A KEGG organism pathway
Organism: Bradyrhizobium sp. BWA-3-5 (Prokaryotes > Bacteria > Alphaproteobacteria > Bradyrhizobium)
Only part of this genome's gene assignments is listed here.

[Genes]
* secB (RX331_00970): preprotein translocase subunit SecB [K03071]
* secE (RX331_15300): preprotein translocase subunit SecE [K03073]
* secF (RX331_18370): preprotein translocase subunit SecF [K03074]
* secG (RX331_18070): preprotein translocase subunit SecG [K03075]
* secY (RX331_15515): preprotein translocase subunit SecY [K03076]
* ffh (RX331_01775): signal recognition particle subunit SRP54 [K03106; EC 3.6.5.4]
* ftsY (RX331_01810): fused signal recognition particle receptor [K03110]
* tatB (RX331_18310): sec-independent protein translocase protein TatB [K03117]
* tatC (RX331_18315): sec-independent protein translocase protein TatC [K03118]
* yajC (RX331_18360): preprotein translocase subunit YajC [K03210]
* yidC (RX331_36120): YidC/Oxa1 family membrane protein insertase [K03217]
* sctL (RX331_27735): type III secretion protein L [K03223]
* sctL (RX331_32265): type III secretion protein L [K03223]
* sctT (RX331_27705): type III secretion protein T [K03228]
* sctT (RX331_32235): type III secretion protein T [K03228]
* sctV (RX331_27825): type III secretion protein V [K03230]
* sctV (RX331_32330): type III secretion protein V [K03230]
* tssM (RX331_24220): type VI secretion system protein ImpL [K11891]
* icmH (RX331_24215): type VI secretion system protein ImpK [K11892]
* tssI (RX331_24245): type VI secretion system secreted protein VgrG [K11904]
* tssJ (RX331_24205): type VI secretion system protein VasD [K11906]

The pathway described above: Bacterial secretion system - Bradyrhizobium sp. BWA-3-5
KEGG pathway brab03070
Class: Environmental Information Processing > Membrane transport
One subsystem of SRR9220522.asm1 (Gibbons-Lab/2021_microbiome_course_data), a genome-scale metabolic model of an organism or community that the file does not name: 3 reactions and 4 genes.
The model file names no subsystems; reactions are grouped by the subsystem or pathway that their identifiers have in BiGG, VMH, KEGG or MetaCyc.

1. Inorganic diphosphatase, EC 3.6.1.1
   H2O + Diphosphate -> H+ + 2 Phosphate  (cytosol)
   Genes: k141_10_207 or k141_10_391 or k141_20_66
   Rhea 24576, 24577; KEGG R00004; MetaNetX MNXR100808

2. Inorganic triphosphatase, EC 3.6.1.25
   H2O + Inorganic triphosphate -> H+ + Phosphate + Diphosphate  (cytosol)
   Genes: k141_10_207
   Rhea 14157, 14158; KEGG R00138; MetaNetX MNXR103069

3. Phosphoenolpyruvate carboxylase, EC 4.1.1.31
   CO2 + H2O + Phosphoenolpyruvate -> H+ + Oxaloacetate + Phosphate  (cytosol)
   Genes: k141_19_39
   Rhea 23072, 23073; KEGG R00345; MetaNetX MNXR103096

Genes: k141_10_207, k141_10_391, k141_20_66, k141_19_39

Subsystem: Anaplerotic Reactions
MegaModel for ASV00177;seqs=186095;samples=840 from 1 members (ModelSEED/MicrobiomeNotebooks): Lipopolysaccharide biosynthesis
Organism: an organism or community that the file does not name
4 reactions and 3 genes.
The model file names no subsystems; reactions are grouped by the subsystem or pathway that their identifiers have in BiGG, VMH, KEGG or MetaCyc.

1. 3-deoxy-D-manno-octulosonic acid transferase, EC 2.4.99.13
   CMP-3-deoxy-D-manno-octulosonate + KDO-lipid IV(A) <=> CMP + KDO(2)-lipid IV(A) + proton  (cytosol)
   Genes: ADH68_RS05050

2. 3-deoxy-D-manno-octulosonic-acid 8-phosphate synthease, reversible, EC 2.5.1.55
   D-Arabinose 5-phosphate + Water + Phosphoenolpyruvate <=> 3-Deoxy-D-manno-octulosonate 8-phosphate + hydrogenphosphate  (cytosol)
   Genes: ADH68_RS09535

3. sedoheptulose 7-phosphate isomerase (reversible), EC 5.3.1.-
   Sedoheptulose 7-phosphate <=> D-Glycero-D-manno-heptose 7-phosphate  (cytosol)

4. dTDP-4-dehydrorhamnose reductase, reversible, EC 1.1.1.133
   dTDP-4-dehydro-6-deoxy-L-mannose(2-) + proton + Nicotinamide adenine dinucleotide phosphate - reduced <=> dTDP-L-rhamnose + Nicotinamide adenine dinucleotide phosphate  (cytosol)
   Genes: ADH68_RS11020

Genes: ADH68_RS05050, ADH68_RS09535, ADH68_RS11020
Cardiolipin Biosynthesis CL(8:0/12:0/a-13:0/i-18:0) (SMP0305143)

Organism: Mus musculus
Category: Metabolite Pathway / Metabolic

Summary
Cardiolipin (CL) is an important component of the inner mitochondrial membrane where it constitutes about 20% of the total lipid composition. It is essential for the optimal function of numerous enzymes that are involved in mitochondrial energy metabolism (Wikipedia). Cardiolipin biosynthesis occurs mainly in the mitochondria, but there also exists an alternative synthesis route for CDP-diacylglycerol that takes place in the endoplasmic reticulum. This second route may supplement this pathway. All membrane-localized enzymes are coloured dark green in the image. First, dihydroxyacetone phosphate (or glycerone phosphate) from glycolysis is used by the cytosolic enzyme glycerol-3-phosphate dehydrogenase [NAD(+)] to synthesize sn-glycerol 3-phosphate. Second, the mitochondrial outer membrane enzyme glycerol-3-phosphate acyltransferase esterifies an acyl-group to the sn-1 position of sn-glycerol 3-phosphate to form 1-acyl-sn-glycerol 3-phosphate (lysophosphatidic acid or LPA). Third, the enzyme 1-acyl-sn-glycerol-3-phosphate acyltransferase converts LPA into phosphatidic acid (PA or 1,2-diacyl-sn-glycerol 3-phosphate) by esterifying an acyl-group to the sn-2 position of the glycerol backbone. PA is then transferred to the inner mitochondrial membrane to continue cardiolipin synthesis. Fourth, magnesium-dependent phosphatidate cytidylyltransferase catalyzes the conversion of PA into CDP-diacylglycerol. Fifth, CDP-diacylglycerol--glycerol-3-phosphate 3-phosphatidyltransferase synthesizes phosphatidylglycerophosphate (PGP). Sixth, phosphatidylglycerophosphatase and protein-tyrosine phosphatase dephosphorylates PGP to form phosphatidylglycerol (PG). Last, cardiolipin synthase catalyzes the synthesis of cardiolipin by transferring a phosphatidyl group from a second CDP-diacylglycerol to PG. It requires a divalent metal cation cofactor.

Proteins
Glycerol-3-phosphate dehydrogenase [NAD(+)], cytoplasmic (Gpd1, P13707); Glycerol-3-phosphate dehydrogenase [NAD(+)], cytoplasmic (Gpd1, Q5DTS5); 1-Acyl-sn-glycerol-3-phosphate acyltransferase epsilon (Agpat5, Q9D1E8); 1-acyl-sn-glycerol-3-phosphate acyltransferase epsilon (Agpat5, Q8CGN6); Phosphatidate cytidylyltransferase 2 (Cds2, Q99L43); Phosphatidate cytidylyltransferase 2 (Cds2, Q6NSU1); CDP-diacylglycerol--glycerol-3-phosphate 3-phosphatidyltransferase, mitochondrial (Pgs1, Q8BHF7); CDP-diacylglycerol--glycerol-3-phosphate 3-phosphatidyltransferase, mitochondrial (Pgs1, Q8R4R7); Phosphatidylglycerophosphatase and protein-tyrosine phosphatase 1 (Ptpmt1, Q66GT5); Phosphatidylglycerophosphatase and protein-tyrosine phosphatase 1 (Ptpmt1, Q9D622); Glycerol-3-phosphate acyltransferase; Cardiolipin synthase

Genes in the diagram
Gpam, Crls1

Metabolites
CDP-DG(a-13:0/i-18:0); Coenzyme A; Cytidine monophosphate; Cytidine triphosphate; Dihydroxyacetone phosphate; Glycerol 3-phosphate; Hydrogen Ion; Lauroyl-CoA; LysoPA(8:0/0:0); NAD; NADH; Octanoyl-CoA; PA(8:0/12:0); PG(16:0/16:0); Phosphate; Pyrophosphate; Water

Reactions among these elements
1. Dihydroxyacetone phosphate + NADH => Glycerol 3-phosphate + NAD; catalyst: Glycerol-3-phosphate dehydrogenase [NAD(+)], cytoplasmic (Gpd1)
2. Octanoyl-CoA + Glycerol 3-phosphate => Coenzyme A + LysoPA(8:0/0:0); catalyst: Glycerol-3-phosphate acyltransferase (Gpam)
3. LysoPA(8:0/0:0) + Lauroyl-CoA => Coenzyme A + PA(8:0/12:0); catalyst: 1-Acyl-sn-glycerol-3-phosphate acyltransferase epsilon

References
PMID 3027100, PMID 3755721, PMID 3015943, PMID 1721057, PMID 16682971, PMID 16141072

Work instructions. Once you find the string "secretion" in a line of the records, copy that line.

Response to the task.
* sctL (RX331_27735): type III secretion protein L [K03223]
* sctL (RX331_32265): type III secretion protein L [K03223]
* sctT (RX331_27705): type III secretion protein T [K03228]
* sctT (RX331_32235): type III secretion protein T [K03228]
* sctV (RX331_27825): type III secretion protein V [K03230]
* sctV (RX331_32330): type III secretion protein V [K03230]
* tssM (RX331_24220): type VI secretion system protein ImpL [K11891]
* icmH (RX331_24215): type VI secretion system protein ImpK [K11892]
* tssI (RX331_24245): type VI secretion system secreted protein VgrG [K11904]
* tssJ (RX331_24205): type VI secretion system protein VasD [K11906]
The pathway described above: Bacterial secretion system - Bradyrhizobium sp. BWA-3-5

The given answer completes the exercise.